Shouts of "We want democracy!" amplified by bullhorns echoed around the district famously dominated by towering skyscrapers.
"This march is to show the rich, the people working in Central, the people with real power in Hong Kong, that they can't ignore this grassroots movement," said Nathaniel Siu, 18, an applied social science student at Hong Kong Polytechnic University.
Siu said his mother, who works in one of the office buildings along the protest route, does not approve of his activism and dinner conversations have become increasingly awkward at home.
"Walking to Central shows more people we really care about democracy, that we're serious. We're not just sitting in a park anymore," said Tiffany Fong as she pointed a handheld fan at her face in the humid weather.

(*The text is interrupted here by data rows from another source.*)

Pyrimidine synthesis in Helicobacter pylori UM054
Subsystem of AGORA2 Helicobacter pylori UM054, a genome-scale metabolic model of Helicobacter pylori UM054, version 2.01. It holds 9 reactions and 12 genes.
Reactions are grouped by the subsystem they have in other AGORA2 strains.

reaction | equation | compartment | EC | gene rule | PMID
Carbamoyl-Phosphate Synthase (Glutamine-Hydrolysing) | 2 ATP + L-glutamine + H2O + Bicarbonate => 2 ADP + Carbamoyl phosphate + L-glutamate + 2 H+ + phosphate | cytoplasm | 6.3.5.5 | 1287062.3.587_4.peg or 1287062.3.850_1.peg | -
aspartate carbamoyltransferase | L-aspartate + Carbamoyl phosphate => N-Carbamoyl-L-aspartate + H+ + phosphate | cytoplasm | 2.1.3.2 | 1287062.3.429_5.peg | -
Dihydroorotase | (S)-dihydroorotate + H2O <=> N-Carbamoyl-L-aspartate + H+ | cytoplasm | 3.5.2.3 | 1287062.3.1144_6.peg | -
CTP Synthase (Glutamine) | ATP + L-glutamine + H2O + UTP => ADP + CTP + L-glutamate + 2 H+ + phosphate | cytoplasm | 6.3.4.2 | 1287062.3.413_19.peg | -
dihydoorotic acid dehydrogenase (quinone8) | (S)-dihydroorotate + Ubiquinone-8 => Orotate + Ubiquinol-8 | cytoplasm | 1.3.5.2 | 1287062.3.504_7.peg | -
Orotidine-5-phosphate pyrophosphate phosphoribosyltransferase | Orotate + 5-Phospho-alpha-D-ribose 1-diphosphate => Orotidine 5-phosphate + Diphosphate | cytoplasm | 2.4.2.10 | 1287062.3.324_13.peg | -
Orotidine-5-Phosphate Decarboxylase | H+ + Orotidine 5-phosphate => CO2 + UMP | cytoplasm | 4.1.1.23 | 1287062.3.119_14.peg | -
dihydroorotic acid (menaquinone-8) | (S)-dihydroorotate + Menaquinone 8 => Menaquinol 8 + Orotate | cytoplasm | 1.3.5.2 | 1287062.3.504_7.peg | -
yUMP synthetase | alpha-D-Ribose 5-phosphate + uracil <=> H2O + Pseudouridine 5-phosphate | cytoplasm | 4.2.1.70 | (unknown gene and H265_RS0103865) or unknown genes and H265_RS0101420 and unknown gene and (H265_RS0104625 or H265_RS0102070)) | -
Path2Models BMID000000141950: D-Alanine metabolism
Organism: Campylobacter jejuni (strain RM1221)
2 reactions and 4 genes.
The model assigns no subsystems; reactions are grouped by the KEGG pathway of their KEGG reaction. Arrows are two-way because the pipeline did not curate directions.

reaction | equation | compartment | EC | gene rule | PMID
MNXR614_i: D-alanine:D-alanine ligase (ADP-forming) | H(+) + D-alanyl-D-alanine + ADP + phosphate <-> 2 D-alanine zwitterion + ATP | intracellular | 6.3.2.4 | CJE0889 or MetaCyc_GJC0_909_MONOMER | -
MNXR626_i: alanine racemase | D-alanine zwitterion <-> L-alanine zwitterion | intracellular | 5.1.1.1 | CJE0984 or MetaCyc_GJC0_1004_MONOMER | -
Galactose metabolism in Saccharomyces cerevisiae S288C
Subsystem of yeast_model (ImNotaGit/MTA), a genome-scale metabolic model of Saccharomyces cerevisiae S288C. It holds 13 reactions and 12 genes.

reaction | equation | compartment | EC | gene rule | PMID
DGGH: Alpha D glucoside glucohydrase | D-Gal-alpha-1-6D-Glucose + H2O => D-Galactose + D-Glucose | cytosol | 3.2.1.20, 3.2.1.22 | IMA4 [YJL221C] | -
EPMGH: Epimelibiose galactohydrolase | Epimelibiose + H2O <=> D-Galactose + D-Mannose | cytosol | 3.2.1.22 | YBR184W | -
GALIGH: 1 alpha D Galactosyl myo inositol galactohydrolase | 1-alpha-D-Galactosyl-myo-inositol + H2O <=> D-Galactose + myo-Inositol | cytosol | 3.2.1.22 | YBR184W | -
GALK | ATP + D-Galactose => ADP + alpha-D-Galactose-1-phosphate + H | cytosol | - | GAL1 [YBR020W] | -
GALT: Galactose 1 phosphate uridylyltransferase | alpha-D-Galactose-1-phosphate + H + UTP <=> Diphosphate + UDPgalactose | cytosol | 2.7.7.10, 2.7.7.64 | GAL7 [YBR018C] | -
UDPG4E: UDPglucose 4-epimerase | UDPglucose <=> UDPgalactose | cytosol | 5.1.3.2 | GAL10 [YBR019C] | -
UGLT: UDPglucose--hexose-1-phosphate uridylyltransferase | alpha-D-Galactose-1-phosphate + UDPglucose <=> D-Glucose-1-phosphate + UDPgalactose | cytosol | 2.7.7.12 | GAL7 [YBR018C] | -
GALU | D-Glucose-1-phosphate + H + UTP <=> Diphosphate + UDPglucose | cytosol | - | UGP1 [YKL035W] or YHL012W | -
GGLGH: Galactosylglycerol galactohydrolase | Galactosylglycerol + H2O <=> D-Galactose + Glycerol | cytosol | 3.2.1.22 | YBR184W | -
MELTGH: Melibiitol galactohydrolase | H2O + melibiitol <=> D-Galactose + D-Sorbitol | cytosol | 3.2.1.22 | YBR184W | -
GALS3: A-galactosidase (melibiose) | H2O + Melibiose => D-Galactose + D-Glucose | cytosol | 3.2.1.22 | YBR184W | -
MALT: Alpha glucosidase | H2O + Maltose => 2 D-Glucose | cytosol | 3.2.1.20 | MAL32 [YBR299W] or MAL12 [YGR292W] or IMA4 [YJL221C] or IMA1 [YGR287C] or IMA3 [YIL172C] or IMA5 [YJL216C] | -
RAFGH: Raffinose galactohydrolase | H2O + Raffinose => D-Galactose + Sucrose | cytosol | 3.2.1, 3.2.1.22 | YBR184W | -

Genes: IMA4, YBR184W, GAL1, GAL7, UGP1, YHL012W, MAL32, MAL12, IMA1, IMA3, IMA5, GAL10
One subsystem of Methylacidiphylum fumariolicum Pic - GEMv1.0.2 (cristalzucsd/Methylacidiphilum_fumariolicum), a genome-scale metabolic model of an organism or community that the file does not name: 7 reactions and 7 genes.
The model file names no subsystems; reactions are grouped by the subsystem or pathway that their identifiers have in BiGG, VMH, KEGG or MetaCyc.

1. 5 10 methylenetetrahydrofolatereductase  NADPH, EC 1.5.1.20
   NADP+ + 5-methyltetrahydrofolate mono-L-glutamate <=> 5,10-methylenetetrahydrofolate mono-L-glutamate + NADPH + H+  (cytosol)
   Genes: KZZ20_RS03580

2. Methylenetetrahydrofolate dehydrogenase (NADP), EC 1.5.1.5
   5,10-methylenetetrahydrofolate mono-L-glutamate + NADP+ <=> NADPH + 5,10-methenyl-THF mono-L-glutamate  (cytosol)
   Genes: KZZ20_RS02885

3. Methenyltetrahydrofolate cyclohydrolase, EC 3.5.4.9
   H2O + 5,10-methenyl-THF mono-L-glutamate <=> 10-formyl-THF mono-L-glutamate + H+  (cytosol)
   Genes: KZZ20_RS02885

4. Formyltetrahydrofolate deformylase, EC 3.5.1.10
   10-formyl-THF mono-L-glutamate + H2O => formate + H+ + a tetrahydrofolate  (cytosol)

5. Glycine Cleavage System, EC 1.4.1.27
   glycine + NAD+ + a tetrahydrofolate => ammonium + CO2 + 5,10-methylenetetrahydrofolate mono-L-glutamate + NADH  (cytosol)
   Genes: gcvT [KZZ20_RS04700] or gcvH [KZZ20_RS04705]

6. Formate-tetrahydrofolate ligase, EC 6.3.4.3
   10-formyl-THF mono-L-glutamate + ADP + phosphate => ATP + formate + a tetrahydrofolate  (cytosol)
   Genes: KZZ20_RS01535

7. Glycolaldehyde dehydrogenase, EC 1.2.1.21
   glycolaldehyde + NAD+ + H2O <=> glycolate + NADH + 2 H+  (cytosol)
   Genes: KZZ20_RS10905 or KZZ20_RS10905 or KZZ20_RS07550

Genes: gcvT, gcvH, KZZ20_RS02885, KZZ20_RS03580, KZZ20_RS10905, KZZ20_RS07550, KZZ20_RS01535

Subsystem: Folate Metabolism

The students ended their march without incident, gathering back in Tamar Park where regular lectures are being held.
Occupy Central, a prominent grassroots pro-democracy group, has vowed to take over Central if its demand that Hong Kongers be allowed to nominate candidates for leader is not met.
Last month China said Hong Kongers would be allowed to vote for their leader for the first time in the 2017 election, but that only two or three candidates approved by a pro-Beijing committee could stand.
The students are not expected to engage in direct action imminently. Federation of Students leader Alex Chow has given Leung until tomorrow morning to meet their delegates. If he refuses, Chow said, students will intensify their actions.